Reaction: L-cysteinyl group (MNXM105991) + L-methionine (MNXM738804) = an N-terminal-L-methionyl-L-cysteinyl-[protein] (MNXM167049) + H2O (WATER)
Not balanced or not checked.
Compounds:
- L-cysteinyl group (MNXM105991; chebi:32447), C3H6NOS*, charge 0, SMILES [*]C(=O)[C@@H](N)CS
- L-methionine (MNXM738804; chebi:57844), C5H11NO2S, charge 0, SMILES CSCC[C@H]([NH3+])C(=O)[O-]
- an N-terminal-L-methionyl-L-cysteinyl-[protein] (MNXM167049; metacycM:L-methionyl-L-cysteinyl-Protein), C8H16N2O2S2*, charge 1, SMILES [*]C(=O)[C@H](CS)NC(=O)[C@@H]([NH3+])CCSC
- H2O (WATER; mnx:WATER), H2O, charge 0, SMILES [H]O[H]

The same reaction in each source database:
- MetaCyc: an N-terminal-L-methionyl-L-cysteinyl-[protein] + H2O => an N-terminal L-cysteinyl-[protein] + L-methionine
- ModelSEED: H2O + L-methionyl-L-cysteinyl-Protein = L-Methionine + N-terminal-L-cysteine

Names: methionyl aminopeptidase
EC numbers: 3.4.11.18 (methionyl aminopeptidase)
Source identifiers: MetaCyc RXN-17874, ModelSEED rxn45905
MetaNetX MNXR121226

◆ To do
Find every line of the data above that holds the word "group", then state how many there are and nothing else.

◆ Output for this exercise
2